Colonoscopy to Ileocolonic Anastomosis Sample Report

DATE OF PROCEDURE:  MM/DD/YYYY

PREOPERATIVE DIAGNOSIS:  History of intermittent bright red blood per rectum, status post ileocecal resection for Crohn’s disease.

POSTOPERATIVE DIAGNOSIS:  History of intermittent bright red blood per rectum, status post ileocecal resection for Crohn’s disease.

PROCEDURE PERFORMED:  Flexible colonoscopy to ileocolonic anastomosis.

SURGEON:  John Doe, MD

ANESTHESIA:  Intravenous Versed and fentanyl.

COMPLICATIONS:  None.

INDICATIONS FOR PROCEDURE:  This patient is status post prior ileocecal resection for Crohn’s disease and now presents with intermittent bright red blood per rectum noted primarily on the toilet paper, as well as within the toilet bowl. The patient’s weight has been stable, and the patient denies any abdominal discomfort or distention. The patient will now undergo planned flexible colonoscopy to the level of the ileocolonic anastomosis in order to evaluate distal small bowel and colon.

DESCRIPTION OF PROCEDURE:  The patient was transported to the endoscopy suite and placed in the left lateral decubitus position. Following administration of intravenous Versed and fentanyl to achieve a satisfactory level of anesthesia, the flexible Olympus colonoscope was introduced transanally and threaded proximally through the sigmoid, descending, transverse, and remaining ascending colon to the level of the ileocolonic anastomosis. The anastomosis was widely patent and inspection of the ileal mucosa revealed mild cobblestoning without evidence of ulceration or bleeding.

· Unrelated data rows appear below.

Column: ADVS-9-2201436-s004.xlsx-GSCs-Supplementary_Table_4_Genes_up-regulated_in_GSCs_under_tri-culture_conditions_relative_to_mono-culture; ADVS-9-2201436-s004.xlsx-GSCs-Unnamed_1
Caption: under triculture conditions relative to monoculture (annotated by red box in Figure 5c, Table **S4**)  Supporting Table 3  Click here for additional data file
Genes (459): IL1R1, GSN, CTSW, LDLR, SLCO4C1, CPNE7, CYP1B1, CMKLR1, ACAT2, DPP4, SDHAF4, B3GNT5, IRX3, PCYOX1L, LAMB2, MYC, MTLN, FBLN7, SLC25A43, KIFC2, TPCN1, FGFR4, BCL6, SNED1, EBI3, PPP1R3F, PIDD1, ALDOC, C3, CTSO, SHROOM2, PLSCR4, COL6A2, SLC19A2, ERGIC1, CD46, SLC25A18, DPEP1, SREBF2, ALDH3B1, MAML2, PDE4A, DUSP23, LRP8, TIMP4, SNCA, SNAI2, GTF2H2, APOC1, GAA, HMGCS1, FBXO4, CHGB, TMEM168, BST2, PLXNA2, ST3GAL6, DPYD, CELSR1, MMAB, MT1A, IL6R, EBP, KLF9, ARL4A, FNDC11, VIPR1, FBLN2, STEAP1, MMP28, CLYBL, APCDD1L, WNT6, ANKRD36C, PUM3, CCDC78, FDPS, HPCAL4, LGALS3, IGSF8, LAMC1, PCOLCE2, KCNIP3, GAREM1, DPT, SLC67A1, GGT5, EPHX1, RCN3, ENPP2, IRAK3, KYAT1, TMEM97, DCN, LYNX1, MPZL2, HSPG2, JPH2, ANKRD13B, SERPINA1, FABP3, C1QTNF1, BNC1, PIR, KNTC1, NADK2, ADAMTS7, RARRES2, POMGNT1, ACSL1, TRPV2, TBXAS1, SERPINA5, SLC29A2, PDGFRA, HTRA1, DRC12, DNER, IL18R1, SLC33A2, LRFN4, COL5A1, IDI1, CDCA7, FN1, CA12, REEP6, CCDC80, PKDCC, FIBCD1, SLC20A1, MFAP4, SERPINE1, SLAMF8, PCSK9, SLC35H1, KRT34, PI3, THEM6, MTUS2, PCNX1, MVD, MAL, GAS6, ITGA3, SLC1A3, PDE6A, NLN, HSD11B1, FXYD2, CPD, HSF2BP, OPHN1, TGFBR3L, FPR1, EVA1C, MSMP, ZFP36, RETREG1, MRGPRF, SRGN, HRCT1, TXNIP, S1PR3, HS3ST3B1, COL22A1, C1QL1, TMTC1, DGCR6, NNMT, STK17B, MRC2, DHCR7, FASN, ADGRG3, PGGHG, IGFBP2, TIPE3, GDF5, KDELR3, ARHGEF28, ADAT2, IGFBP7, RAMP1, NPW, MSMO1, CCN1, DAW1, CHSY3, GALNT6, SLPI, TIPARP, TRIM13, SCFD2, OLFML2A, TXNDC16, CST1, COL4A6, NOTUM, THSD4, TTC39C, GALK1, PACS2, DRAXIN, CIAO1, RORA, BMP8A, NUDT8, NOTCH3, TPD52L1, SLC13A3, PTPRO, C10orf90, FKBP5, ASS1, FXYD6, FRY, TBC1D2, TMIGD3, CUL4B, IGFBP4, SEPTIN4, NUCB1, SRPX2, TSC22D3, GRAMD2B, LCP1, KLF11, OLAH, KCNMB4, COL8A1, SCD, SLC38A10, B4GALNT1, TM7SF2, CYYR1, TNNT1, HIF3A, DHRS12, LGR6, AKR1B1, RNF175, SARDH, DLC1, ANKRD1, EXD3, GALNT15, GLUL, MMP19, CFAP95, TM2D1, ERMP1, MAP3K6, F3, CRYAB, NAV2, SQLE, CPXM1, NID2, RAP1GAP2, S100A9, ITGB3BP, AKR1C1, NFKBIA, MT1E, P3H4, ACP7, EFNA5, DHRSX, FADS2, S100A8, GPR143, GCNT1, DCHS1, TRIM56, APOE, MLPH, DHCR24, COL8A2, FOXQ1, INAFM1, MACIR, RANBP3L, CACNA1G, TRPC1, ADGRE2, ADAMTS9, INSIG1, STEAP2, TRAPPC6A, ABLIM3, CYB5A, COLGALT1, WDR13, CDH13, FBLN1, ALOXE3, AREG, IL27RA, PCED1A, SLC44A1, PER1, STXBP2, SAA2, MT1X, CEBPD, ACTA2, ADPRHL1, LSP1, TMEM60, SLC27A5, MGST1, CPE, UROS, CCN2, HCN2, ERG28, SAMD11, NAGLU, SAA1, HLA-DMA, FBXO2, GPR137C, BMP1, OGFRL1, ST8SIA6, ANGPTL4, HSD17B12, SAMSN1, SC5D, NABP1, CDA, ACADVL, SPIDR, ITGA10, PDIA5, APP, HMGCR, ANO7, KDR, CCBE1, NCOA3, COL6A3, COL9A3, SCARB1, GPC1, MT2A, ADSS1, GLP2R, NSDHL, ACSS2, SLC26A2, L3HYPDH, RNF213, ARSA, PCYT2, HAGHL, NANOS1, HMGA2, STEAP1B, IMPA2, TRIM47, ANPEP, TNFRSF10D, PTPRM, NTN4, MVK, HPDL, PRSS35, HSPA2, EREG, TUBA4A, TUBA1A, JADE2, MTARC1, MT1F, PNPLA3, SLC7A8, IDUA, SLC45A1, ELOVL5, RASGRP2, SAA4, H6PD, TANC2, COL14A1, NT5M, FDFT1, PDCD1LG2, LTBP2, ABCA2, ME1, DUSP1, SLC66A3, SLITRK5, PLA2R1, PDLIM3, ABCC3, MEIS3, B3GAT3, NRK, RAET1G, FCGRT, GATA3, MFGE8, AP1M2, CD1D, EMID1, LY6E, FRMD3, MCAM, SECTM1, LDB2, LY6K, SYT17, THBS2, ERRFI1, MGLL, BGN, CA9, CLMP, GNA14, COL6A1, EHD2, SPINT1, SQOR, CST3, NAAA, IL20RA, PLXNC1, CYTH3, PRXL2A, CD7, MAOA, JAM2, MUC1, HSD17B7, STEAP3, ST6GAL1, FAM43B, AK7, ELOVL6, CAD, TMEM54, AOX1, LGALSL, MMP9, CISD3, CYP51A1, SHANK3, SH3BP5, RERG, MAFB, FBXO17, CLDN5, MICA, NIPAL2, FSTL3, RAPH1
Paper: PMC9531711
Source: Rummagene, which extracts columns of genes from supplementary tables. Genes are given as human symbols even where the study used another organism, and not in the table's order.

Column: fphar-13-942126.nxml--Betweenness
Caption: in this study (Table 3). Further analyzed-based information of the KGs is presented in **Table 4**  List of KGS included with p values and logFC values on eight sets of dataEGFRPVFN1EZH2METCDK1AURKATOP2ABIRC5
Genes (25): ASPM, AURKA, BGN, BIRC5, CAV1, CCN4, CCNB1, CDK1, CHL1, COL11A1, COMP, DMD, EGFR, EZH2, FN1, GPRC5A, KIF2C, MET, MMP11, PBK, PRC1, S100B, SFRP1, TOP2A, UBE2C

Column: fphar-13-942126.nxml--Eccentricity
Genes (25): ASPM, AURKA, BIRC5, BUB1B, CCNB1, CCNB2, CDK1, CENPF, CKS2, ECT2, EGFR, EZH2, FN1, KIF2C, MAD2L1, MELK, MET, NUSAP1, PBK, PCLAF, PRC1, RRM2, TOP2A, UBE2C, ZWINT

Column: fphar-13-942126.nxml--MCC
Genes (25): AURKA, BIRC5, CAV1, CAVIN2, CDK1, CHL1, COL11A1, CXCL10, DMD, EGFR, EZH2, FN1, GPRC5A, HLF, IL33, LIFR, MELK, MET, MMP11, PDGFD, S100B, SFRP1, SPRY2, TF, TOP2A

Column: fphar-13-942126.nxml--Common_genes_KGs
Genes (25): ASPM, AURKA, BIRC5, BUB1B, CCNB1, CCNB2, CDK1, CENPF, CKS2, EGFR, EZH2, FN1, GINS1, KIF2C, MAD2L1, MELK, MET, NUSAP1, PBK, PCLAF, PRC1, RRM2, TOP2A, UBE2C, ZWINT

Column: fphar-13-942126.nxml--Unnamed_8
Genes (25): ASPM, AURKA, BIRC5, BUB1B, CCNB1, CCNB2, CDK1, CENPF, ECT2, EGFR, EZH2, FN1, KIF2C, MAD2L1, MELK, MET, NEK2, NUSAP1, PBK, PCLAF, PRC1, RRM2, TOP2A, UBE2C, ZWINT

Column: fphar-13-942126.nxml--Unnamed_10
Genes (25): ASPM, AURKA, BIRC5, BUB1B, CCNB1, CCNB2, CDK1, CENPF, CKS2, ECT2, EGFR, EZH2, FN1, GINS1, KIF2C, MAD2L1, MELK, MET, NUSAP1, PBK, PRC1, RRM2, TOP2A, UBE2C, ZWINT

Column: fphar-13-942126.nxml--Unnamed_12; fphar-13-942126.nxml--Unnamed_0
Genes (8): AURKA, BIRC5, CDK1, EGFR, EZH2, FN1, MET, TOP2A
Paper: PMC6743318
Source: Rummagene, which extracts columns of genes from supplementary tables. Genes are given as human symbols even where the study used another organism, and not in the table's order.

Column: v1.xml-Table_3-Unnamed_0; v1.xml-Table_4-Unnamed_0
Genes (5): FABP1 HAVCR1 IL18 LCN2 ACR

The scope was then withdrawn through the ascending, transverse, and descending colon with mucosa again being carefully inspected. There was no evidence of Crohn’s colitis, polyps, or diverticulosis. The sigmoid and descending colon was tortuous secondary to adhesions from the patient’s prior surgical procedures, and the mucosa of the sigmoid colon and rectosigmoid colon was unremarkable. No diverticula were present and there no evidence of inflammatory bowel disease. The mucosa of the rectum was normal, and retroflexion of the scope revealed 2+ internal hemorrhoids without bleeding.

The scope was then withdrawn, and the patient appeared to tolerate the procedure well.

IMPRESSION AND RECOMMENDATIONS:  The patient has evidence of mild Crohn’s disease within the ileum and no evidence of inflammatory bowel disease involving the colon. The patient has been instructed on topical care for internal hemorrhoids. It is recommended that the patient have followup colonoscopy in five years’ time.